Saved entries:
%%

Galactose metabolism in Latilactobacillus curvatus
Subsystem of Latilactobacillus_curvatus_ELA214061__testmultiplegenomes.RAST.fbamodel (TheMEMOLab/SalmonMicrobialGenomeAtlas_SMGA), a genome-scale metabolic model of Latilactobacillus curvatus. It holds 7 reactions and 9 genes.
The model file names no subsystems; reactions are grouped by the subsystem or pathway that their identifiers have in BiGG, VMH, KEGG or MetaCyc.

1. ATP:D-tagatose-6-phosphate 1-phosphotransferase (rxn02314_c0), EC 2.7.1.11, 2.7.1.144, 2.7.1.56
   ATP + D-Tagatose 6-phosphate <=> ADP + H+ + D-Tagatose 1,6-biphosphate  (cytosol_0)
   Genes: Latilactobacillus_curvatus_ELA214061__testmultiplegenomes.RAST.CDS.633

2. UDPglucose 4-epimerase (rxn00214_c0), EC 5.1.3.2
   UDP-glucose <=> UDP-galactose  (cytosol_0)
   Genes: Latilactobacillus_curvatus_ELA214061__testmultiplegenomes.RAST.CDS.12 or Latilactobacillus_curvatus_ELA214061__testmultiplegenomes.RAST.CDS.1853 or Latilactobacillus_curvatus_ELA214061__testmultiplegenomes.RAST.CDS.220

3. UDPglucose:alpha-D-galactose-1-phosphate uridylyltransferase (rxn00701_c0), EC 2.7.7.12
   UDP-glucose + D-Galactose 1-phosphate <=> UDP-galactose + Glucose-1-phosphate  (cytosol_0)
   Genes: Latilactobacillus_curvatus_ELA214061__testmultiplegenomes.RAST.CDS.1875

4. Protein-N(pai)-phosphohistidine:sugar N(pai)-phosphotransferase (rxn06934_c0), EC 2.7.1.69
   Dulcose + Protein N-pros-phosphohistidine <=> Galactitol 1-phosphate + Protein histidine  (cytosol_0)
   Genes: (Latilactobacillus_curvatus_ELA214061__testmultiplegenomes.RAST.CDS.210 or Latilactobacillus_curvatus_ELA214061__testmultiplegenomes.RAST.CDS.209) or (Latilactobacillus_curvatus_ELA214061__testmultiplegenomes.RAST.CDS.209 or Latilactobacillus_curvatus_ELA214061__testmultiplegenomes.RAST.CDS.210)

5. N-Acetyl-D-galactosamine 6-phosphate amidohydrolase (rxn03504_c0), EC 3.5.1.25
   H2O + N-Acetyl-D-galactosamine 6-phosphate <=> Acetate + D-Galactosamine 6-phosphate  (cytosol_0)
   Genes: Latilactobacillus_curvatus_ELA214061__testmultiplegenomes.RAST.CDS.1773

6. ATP:D-galactose 1-phosphotransferase (rxn00808_c0), EC 2.7.1.6
   ATP + Galactose => ADP + H+ + D-Galactose 1-phosphate  (cytosol_0)
   Genes: Latilactobacillus_curvatus_ELA214061__testmultiplegenomes.RAST.CDS.1854

7. UTP alpha D galactose 1 phosphate uridylyltransferase (rxn00355_c0), EC 2.7.7.10
   UTP + D-Galactose 1-phosphate => PPi + UDP-galactose  (cytosol_0)
   Genes: Latilactobacillus_curvatus_ELA214061__testmultiplegenomes.RAST.CDS.1875
[Reaction sequence 31]
(1) GTP <=> Formamidopyrimidine nucleoside triphosphate. GTP + H2O <=> Formamidopyrimidine nucleoside triphosphate (R00428, EC 3.5.4.16). Catalysed by GTP cyclohydrolase IA: gch1 (107083844), gch2 (107085523).
(2) Formamidopyrimidine nucleoside triphosphate <=> 2,5-Diaminopyrimidine nucleoside triphosphate. Formamidopyrimidine nucleoside triphosphate + H2O <=> 2,5-Diaminopyrimidine nucleoside triphosphate + Formate (R05046, EC 3.5.4.16). Catalysed by GTP cyclohydrolase IA: gch1, gch2.
(3) 2,5-Diaminopyrimidine nucleoside triphosphate <=> 2,5-Diamino-6-(5'-triphosphoryl-3',4'-trihydroxy-2'-oxopentyl)-amino-4-oxopyrimidine (R05048, EC 3.5.4.16). Catalysed by GTP cyclohydrolase IA: gch1, gch2.
(4) 2,5-Diamino-6-(5'-triphosphoryl-3',4'-trihydroxy-2'-oxopentyl)-amino-4-oxopyrimidine <=> 7,8-Dihydroneopterin 3'-triphosphate. 7,8-Dihydroneopterin 3'-triphosphate + H2O <=> 2,5-Diamino-6-(5'-triphosphoryl-3',4'-trihydroxy-2'-oxopentyl)-amino-4-oxopyrimidine (R04639, EC 3.5.4.16). Catalysed by GTP cyclohydrolase IA: gch1, gch2.
(5) 7,8-Dihydroneopterin 3'-triphosphate <=> 6-Pyruvoyltetrahydropterin. 7,8-Dihydroneopterin 3'-triphosphate <=> 6-Pyruvoyltetrahydropterin + Triphosphate (R04286, EC 4.2.3.12). Catalysed by 6-pyruvoyltetrahydropterin/6-carboxytetrahydropterin synthase: 107081163, pts (107095326).
(6) 6-Pyruvoyltetrahydropterin <=> Tetrahydrobiopterin. Tetrahydrobiopterin + 2 NADP+ <=> 6-Pyruvoyltetrahydropterin + 2 NADPH + 2 H+ (R08208, EC 1.1.1.153). Catalysed by sepiapterin reductase: spra (107093916).

[Reaction sequence 32]
(1) UDP <=> dUDP. Reaction R02018 (107096864, 107098236, rrm2b, 107089572, 107089587), as in step 7 of reaction sequence 17.
(2) dUDP <=> dUTP. Reaction R02331 (107080678, nme6, 107085218, 107095137, nme7, nme3, 107104033, ak9), as in step 8 of reaction sequence 17.
(3) dUTP <=> dUMP. dUTP + H2O <=> dUMP + Diphosphate (R02100, EC 3.6.1.23). Catalysed by dUTP diphosphatase: dut (107085345).
(4) dUMP <=> dTMP. dUMP + 5,10-Methylenetetrahydrofolate <=> Dihydrofolate + dTMP (R02101, EC 2.1.1.45). Catalysed by thymidylate synthase: tyms (107086473).
(5) dTMP <=> dTDP. ATP + dTMP <=> ADP + dTDP (R02094, EC 2.7.4.9). Catalysed by dTMP kinase: dtymk (107082430).
(6) dTDP <=> dTTP. ATP + dTDP <=> ADP + dTTP (R02093, EC 2.7.4.6). Catalysed by nucleoside-diphosphate kinase: 107080678, nme6, 107085218, 107095137, nme7, nme3, 107104033; adenylate/nucleoside-diphosphate kinase: ak9.

[Reaction sequence 33]
(1) UDP-N-acetyl-alpha-D-glucosamine <=> N-Acetyl-D-mannosamine. UDP-N-acetyl-alpha-D-glucosamine + H2O <=> N-Acetyl-D-mannosamine + UDP (R00414, EC 3.2.1.183). Catalysed by bifunctional UDP-N-acetylglucosamine 2-epimerase / N-acetylmannosamine kinase: gne (107083439).
(2) N-Acetyl-D-mannosamine <=> N-Acetyl-D-mannosamine 6-phosphate. ATP + N-Acetyl-D-mannosamine <=> ADP + N-Acetyl-D-mannosamine 6-phosphate (R02705, EC 2.7.1.60). Catalysed by bifunctional UDP-N-acetylglucosamine 2-epimerase / N-acetylmannosamine kinase: gne.
(3) N-Acetyl-D-mannosamine 6-phosphate <=> N-Acetylneuraminate 9-phosphate. N-Acetylneuraminate 9-phosphate + Orthophosphate <=> N-Acetyl-D-mannosamine 6-phosphate + Phosphoenolpyruvate + H2O (R04435, EC 2.5.1.56, 2.5.1.57). Catalysed by sialic acid synthase: nansa (107083396), 107083415, 107083416.
(4) N-Acetylneuraminate 9-phosphate <=> N-Acetylneuraminate. N-Acetylneuraminate 9-phosphate + H2O <=> N-Acetylneuraminate + Orthophosphate (R01805, EC 3.1.3.29). Catalysed by N-acylneuraminate-9-phosphatase: nanp (107088310).
(5) N-Acetylneuraminate <=> CMP-N-acetylneuraminate. CTP + N-Acetylneuraminate <=> Diphosphate + CMP-N-acetylneuraminate (R01117, EC 2.7.7.43). Catalysed by N-acylneuraminate/3-deoxy-D-glycero-D-galacto-nononate cytidylyltransferase: 107083409, 107095092, 107104871, 107104876.
(6) CMP-N-acetylneuraminate <=> CMP-N-glycoloylneuraminate. CMP-N-acetylneuraminate + 2 Ferrocytochrome b5 + Oxygen + 2 H+ <=> CMP-N-glycoloylneuraminate + 2 Ferricytochrome b5 + H2O (R01115, EC 1.14.18.2). Catalysed by CMP-N-acetylneuraminate monooxygenase: cmah (107099834).
[Reaction sequence 1]
1) Acetyl-[acyl-carrier protein] + Malonyl-[acyl-carrier protein] => Acetoacetyl-[acp]. Acetyl-[acyl-carrier protein] + Malonyl-[acyl-carrier protein] <=> Acetoacetyl-[acp] + CO2 + Acyl-carrier protein (R04355, EC 2.3.1.179, 2.3.1.41). Catalysed by 3-oxoacyl-[acyl-carrier-protein] synthase I: PBP221_07550, PBP221_07590; 3-oxoacyl-[acyl-carrier-protein] synthase II: PBP221_07580, fabF (PBP221_08980).
2) Acetoacetyl-[acp] => (3R)-3-Hydroxybutanoyl-[acyl-carrier protein]. (3R)-3-Hydroxybutanoyl-[acyl-carrier protein] + NADP+ <=> Acetoacetyl-[acp] + NADPH + H+ (R04533, EC 1.1.1.100). Catalysed by 3-oxoacyl-[acyl-carrier protein] reductase: PBP221_03560, PBP221_05730, PBP221_07570, fabG (PBP221_08960), PBP221_15200, PBP221_19680, PBP221_22840, PBP221_23910, PBP221_46320, PBP221_48460, PBP221_57850, PBP221_59020, PBP221_64140, PBP221_64930, PBP221_69040, fabG (PBP221_78600), PBP221_79000, PBP221_82890, PBP221_86110.
3) (3R)-3-Hydroxybutanoyl-[acyl-carrier protein] => But-2-enoyl-[acyl-carrier protein]. (3R)-3-Hydroxybutanoyl-[acyl-carrier protein] <=> But-2-enoyl-[acyl-carrier protein] + H2O (R04428, EC 4.2.1.59). Catalysed by 3-hydroxyacyl-[acyl-carrier-protein] dehydratase: fabZ (PBP221_12780).
4) But-2-enoyl-[acyl-carrier protein] => Butyryl-[acp]. Butyryl-[acp] + NAD+ <=> But-2-enoyl-[acyl-carrier protein] + NADH + H+ (R04429, EC 1.3.1.9). Catalysed by enoyl-[acyl-carrier protein] reductase I: fabI (PBP221_12200), fabI (PBP221_38840); enoyl-[acyl-carrier protein] reductase II: PBP221_48640. Alternatively: Butyryl-[acp] + NADP+ <=> But-2-enoyl-[acyl-carrier protein] + NADPH + H+ (R04430, EC 1.3.1.10). Catalysed by enoyl-[acyl-carrier protein] reductase I: fabI.
5) Butyryl-[acp] + Malonyl-[acyl-carrier protein] => 3-Oxohexanoyl-[acp]. Butyryl-[acp] + Malonyl-[acyl-carrier protein] <=> 3-Oxohexanoyl-[acp] + CO2 + Acyl-carrier protein (R04952, EC 2.3.1.179, 2.3.1.41). Catalysed by 3-oxoacyl-[acyl-carrier-protein] synthase I: PBP221_07550, PBP221_07590; 3-oxoacyl-[acyl-carrier-protein] synthase II: PBP221_07580, fabF.
6) 3-Oxohexanoyl-[acp] => (3R)-3-Hydroxyhexanoyl-[acyl-carrier protein]. (3R)-3-Hydroxyhexanoyl-[acyl-carrier protein] + NADP+ <=> 3-Oxohexanoyl-[acp] + NADPH + H+ (R04953, EC 1.1.1.100). Catalysed by 3-oxoacyl-[acyl-carrier protein] reductase: PBP221_03560, PBP221_05730, PBP221_07570, fabG, PBP221_15200, PBP221_19680, PBP221_22840, PBP221_23910, PBP221_46320, PBP221_48460, PBP221_57850, PBP221_59020, PBP221_64140, PBP221_64930, PBP221_69040, PBP221_79000, PBP221_82890, PBP221_86110.
7) (3R)-3-Hydroxyhexanoyl-[acyl-carrier protein] => trans-Hex-2-enoyl-[acp]. (3R)-3-Hydroxyhexanoyl-[acyl-carrier protein] <=> trans-Hex-2-enoyl-[acp] + H2O (R04954, EC 4.2.1.59). Catalysed by 3-hydroxyacyl-[acyl-carrier-protein] dehydratase: fabZ.
8) trans-Hex-2-enoyl-[acp] => Hexanoyl-[acp]. Hexanoyl-[acp] + NAD+ <=> trans-Hex-2-enoyl-[acp] + NADH + H+ (R04955, EC 1.3.1.9). Catalysed by enoyl-[acyl-carrier protein] reductase I: fabI; enoyl-[acyl-carrier protein] reductase II: PBP221_48640. Alternatively: Hexanoyl-[acp] + NADP+ <=> trans-Hex-2-enoyl-[acp] + NADPH + H+ (R04956, EC 1.3.1.10). Catalysed by enoyl-[acyl-carrier protein] reductase I: fabI.
9) Hexanoyl-[acp] + Malonyl-[acyl-carrier protein] => 3-Oxooctanoyl-[acp]. Hexanoyl-[acp] + Malonyl-[acyl-carrier protein] <=> 3-Oxooctanoyl-[acp] + CO2 + Acyl-carrier protein (R04957, EC 2.3.1.179, 2.3.1.41). Catalysed by 3-oxoacyl-[acyl-carrier-protein] synthase I: PBP221_07550, PBP221_07590; 3-oxoacyl-[acyl-carrier-protein] synthase II: PBP221_07580, fabF.
10) 3-Oxooctanoyl-[acp] => (3R)-3-Hydroxyoctanoyl-[acyl-carrier protein]. (3R)-3-Hydroxyoctanoyl-[acyl-carrier protein] + NADP+ <=> 3-Oxooctanoyl-[acp] + NADPH + H+ (R04536, EC 1.1.1.100). Catalysed by 3-oxoacyl-[acyl-carrier protein] reductase: PBP221_03560, PBP221_05730, PBP221_07570, fabG, PBP221_15200, PBP221_19680, PBP221_22840, PBP221_23910, PBP221_46320, PBP221_48460, PBP221_57850, PBP221_59020, PBP221_64140, PBP221_64930, PBP221_69040, PBP221_79000, PBP221_82890, PBP221_86110.
11) (3R)-3-Hydroxyoctanoyl-[acyl-carrier protein] => trans-Oct-2-enoyl-[acp]. (3R)-3-Hydroxyoctanoyl-[acyl-carrier protein] <=> trans-Oct-2-enoyl-[acp] + H2O (R04537, EC 4.2.1.59). Catalysed by 3-hydroxyacyl-[acyl-carrier-protein] dehydratase: fabZ.
12) trans-Oct-2-enoyl-[acp] => Octanoyl-[acp]. Octanoyl-[acp] + NAD+ <=> trans-Oct-2-enoyl-[acp] + NADH + H+ (R04958, EC 1.3.1.9). Catalysed by enoyl-[acyl-carrier protein] reductase I: fabI; enoyl-[acyl-carrier protein] reductase II: PBP221_48640. Alternatively: Octanoyl-[acp] + NADP+ <=> trans-Oct-2-enoyl-[acp] + NADPH + H+ (R04959, EC 1.3.1.10). Catalysed by enoyl-[acyl-carrier protein] reductase I: fabI.
13) Octanoyl-[acp] + Malonyl-[acyl-carrier protein] => 3-Oxodecanoyl-[acp]. Octanoyl-[acp] + Malonyl-[acyl-carrier protein] <=> 3-Oxodecanoyl-[acp] + CO2 + Acyl-carrier protein (R04960, EC 2.3.1.179, 2.3.1.41). Catalysed by 3-oxoacyl-[acyl-carrier-protein] synthase I: PBP221_07550, PBP221_07590; 3-oxoacyl-[acyl-carrier-protein] synthase II: PBP221_07580, fabF.
14) 3-Oxodecanoyl-[acp] => (3R)-3-Hydroxydecanoyl-[acyl-carrier protein]. (3R)-3-Hydroxydecanoyl-[acyl-carrier protein] + NADP+ <=> 3-Oxodecanoyl-[acp] + NADPH (R04534, EC 1.1.1.100). Catalysed by 3-oxoacyl-[acyl-carrier protein] reductase: PBP221_03560, PBP221_05730, PBP221_07570, fabG, PBP221_15200, PBP221_19680, PBP221_22840, PBP221_23910, PBP221_46320, PBP221_48460, PBP221_57850, PBP221_59020, PBP221_64140, PBP221_64930, PBP221_69040, PBP221_79000, PBP221_82890, PBP221_86110.
15) (3R)-3-Hydroxydecanoyl-[acyl-carrier protein] => trans-Dec-2-enoyl-[acp]. (3R)-3-Hydroxydecanoyl-[acyl-carrier protein] <=> trans-Dec-2-enoyl-[acp] + H2O (R04535, EC 4.2.1.59). Catalysed by 3-hydroxyacyl-[acyl-carrier-protein] dehydratase: fabZ.
16) trans-Dec-2-enoyl-[acp] => Decanoyl-[acp]. Decanoyl-[acp] + NAD+ <=> trans-Dec-2-enoyl-[acp] + NADH + H+ (R04961, EC 1.3.1.9). Catalysed by enoyl-[acyl-carrier protein] reductase I: fabI; enoyl-[acyl-carrier protein] reductase II: PBP221_48640. Alternatively: Decanoyl-[acp] + NADP+ <=> trans-Dec-2-enoyl-[acp] + NADPH + H+ (R04962, EC 1.3.1.10). Catalysed by enoyl-[acyl-carrier protein] reductase I: fabI.
17) Decanoyl-[acp] + Malonyl-[acyl-carrier protein] => 3-Oxododecanoyl-[acp]. Decanoyl-[acp] + Malonyl-[acyl-carrier protein] <=> 3-Oxododecanoyl-[acp] + CO2 + Acyl-carrier protein (R04963, EC 2.3.1.179, 2.3.1.41). Catalysed by 3-oxoacyl-[acyl-carrier-protein] synthase I: PBP221_07550, PBP221_07590; 3-oxoacyl-[acyl-carrier-protein] synthase II: PBP221_07580, fabF.
18) 3-Oxododecanoyl-[acp] => (3R)-3-Hydroxydodecanoyl-[acyl-carrier protein]. (3R)-3-Hydroxydodecanoyl-[acyl-carrier protein] + NADP+ <=> 3-Oxododecanoyl-[acp] + NADPH + H+ (R04964, EC 1.1.1.100). Catalysed by 3-oxoacyl-[acyl-carrier protein] reductase: PBP221_03560, PBP221_05730, PBP221_07570, fabG, PBP221_15200, PBP221_19680, PBP221_22840, PBP221_23910, PBP221_46320, PBP221_48460, PBP221_57850, PBP221_59020, PBP221_64140, PBP221_64930, PBP221_69040, PBP221_79000, PBP221_82890, PBP221_86110.
19) (3R)-3-Hydroxydodecanoyl-[acyl-carrier protein] => trans-Dodec-2-enoyl-[acp]. (3R)-3-Hydroxydodecanoyl-[acyl-carrier protein] <=> trans-Dodec-2-enoyl-[acp] + H2O (R04965, EC 4.2.1.59). Catalysed by 3-hydroxyacyl-[acyl-carrier-protein] dehydratase: fabZ.
20) trans-Dodec-2-enoyl-[acp] => Dodecanoyl-[acyl-carrier protein]. Dodecanoyl-[acyl-carrier protein] + NAD+ <=> trans-Dodec-2-enoyl-[acp] + NADH + H+ (R04724, EC 1.3.1.9). Catalysed by enoyl-[acyl-carrier protein] reductase I: fabI; enoyl-[acyl-carrier protein] reductase II: PBP221_48640. Alternatively: Dodecanoyl-[acyl-carrier protein] + NADP+ <=> trans-Dodec-2-enoyl-[acp] + NADPH + H+ (R04725, EC 1.3.1.10). Catalysed by enoyl-[acyl-carrier protein] reductase I: fabI.
21) Dodecanoyl-[acyl-carrier protein] + Malonyl-[acyl-carrier protein] => 3-Oxotetradecanoyl-[acp]. Dodecanoyl-[acyl-carrier protein] + Malonyl-[acyl-carrier protein] <=> 3-Oxotetradecanoyl-[acp] + CO2 + Acyl-carrier protein (R04726, EC 2.3.1.179, 2.3.1.41). Catalysed by 3-oxoacyl-[acyl-carrier-protein] synthase I: PBP221_07550, PBP221_07590; 3-oxoacyl-[acyl-carrier-protein] synthase II: PBP221_07580, fabF.
22) 3-Oxotetradecanoyl-[acp] => (3R)-3-Hydroxytetradecanoyl-[acyl-carrier protein]. (3R)-3-Hydroxytetradecanoyl-[acyl-carrier protein] + NADP+ <=> 3-Oxotetradecanoyl-[acp] + NADPH + H+ (R04566, EC 1.1.1.100). Catalysed by 3-oxoacyl-[acyl-carrier protein] reductase: PBP221_03560, PBP221_05730, PBP221_07570, fabG, PBP221_15200, PBP221_19680, PBP221_22840, PBP221_23910, PBP221_46320, PBP221_48460, PBP221_57850, PBP221_59020, PBP221_64140, PBP221_64930, PBP221_69040, PBP221_79000, PBP221_82890, PBP221_86110.
23) (3R)-3-Hydroxytetradecanoyl-[acyl-carrier protein] => trans-Tetradec-2-enoyl-[acp]. (3R)-3-Hydroxytetradecanoyl-[acyl-carrier protein] <=> trans-Tetradec-2-enoyl-[acp] + H2O (R04568, EC 4.2.1.59). Catalysed by 3-hydroxyacyl-[acyl-carrier-protein] dehydratase: fabZ.
24) trans-Tetradec-2-enoyl-[acp] => Tetradecanoyl-[acp]. Tetradecanoyl-[acp] + NAD+ <=> trans-Tetradec-2-enoyl-[acp] + NADH + H+ (R04966, EC 1.3.1.9). Catalysed by enoyl-[acyl-carrier protein] reductase I: fabI; enoyl-[acyl-carrier protein] reductase II: PBP221_48640. Alternatively: Tetradecanoyl-[acp] + NADP+ <=> trans-Tetradec-2-enoyl-[acp] + NADPH + H+ (R04967, EC 1.3.1.10). Catalysed by enoyl-[acyl-carrier protein] reductase I: fabI.
25) Tetradecanoyl-[acp] + Malonyl-[acyl-carrier protein] => 3-Oxohexadecanoyl-[acp]. Tetradecanoyl-[acp] + Malonyl-[acyl-carrier protein] <=> 3-Oxohexadecanoyl-[acp] + CO2 + Acyl-carrier protein (R04968, EC 2.3.1.179, 2.3.1.41). Catalysed by 3-oxoacyl-[acyl-carrier-protein] synthase I: PBP221_07550, PBP221_07590; 3-oxoacyl-[acyl-carrier-protein] synthase II: PBP221_07580, fabF.
26) 3-Oxohexadecanoyl-[acp] => (3R)-3-Hydroxypalmitoyl-[acyl-carrier protein]. (3R)-3-Hydroxypalmitoyl-[acyl-carrier protein] + NADP+ <=> 3-Oxohexadecanoyl-[acp] + NADPH + H+ (R04543, EC 1.1.1.100). Catalysed by 3-oxoacyl-[acyl-carrier protein] reductase: PBP221_03560, PBP221_05730, PBP221_07570, fabG, PBP221_15200, PBP221_19680, PBP221_22840, PBP221_23910, PBP221_46320, PBP221_48460, PBP221_57850, PBP221_59020, PBP221_64140, PBP221_64930, PBP221_69040, PBP221_79000, PBP221_82890, PBP221_86110.
27) (3R)-3-Hydroxypalmitoyl-[acyl-carrier protein] => trans-Hexadec-2-enoyl-[acp]. (3R)-3-Hydroxypalmitoyl-[acyl-carrier protein] <=> trans-Hexadec-2-enoyl-[acp] + H2O (R04544, EC 4.2.1.59). Catalysed by 3-hydroxyacyl-[acyl-carrier-protein] dehydratase: fabZ.
28) trans-Hexadec-2-enoyl-[acp] => Hexadecanoyl-[acp]. Hexadecanoyl-[acp] + NAD+ <=> trans-Hexadec-2-enoyl-[acp] + NADH + H+ (R04969, EC 1.3.1.9). Catalysed by enoyl-[acyl-carrier protein] reductase I: fabI; enoyl-[acyl-carrier protein] reductase II: PBP221_48640. Alternatively: Hexadecanoyl-[acp] + NADP+ <=> trans-Hexadec-2-enoyl-[acp] + NADPH + H+ (R04970, EC 1.3.1.10). Catalysed by enoyl-[acyl-carrier protein] reductase I: fabI.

%%

WHAT THE EXERCISE ASKS: Collect every line from the records above that contains the word "oxopentyl".

ANSWER SECTION:
(3) 2,5-Diaminopyrimidine nucleoside triphosphate <=> 2,5-Diamino-6-(5'-triphosphoryl-3',4'-trihydroxy-2'-oxopentyl)-amino-4-oxopyrimidine (R05048, EC 3.5.4.16). Catalysed by GTP cyclohydrolase IA: gch1, gch2.
(4) 2,5-Diamino-6-(5'-triphosphoryl-3',4'-trihydroxy-2'-oxopentyl)-amino-4-oxopyrimidine <=> 7,8-Dihydroneopterin 3'-triphosphate. 7,8-Dihydroneopterin 3'-triphosphate + H2O <=> 2,5-Diamino-6-(5'-triphosphoryl-3',4'-trihydroxy-2'-oxopentyl)-amino-4-oxopyrimidine (R04639, EC 3.5.4.16). Catalysed by GTP cyclohydrolase IA: gch1, gch2.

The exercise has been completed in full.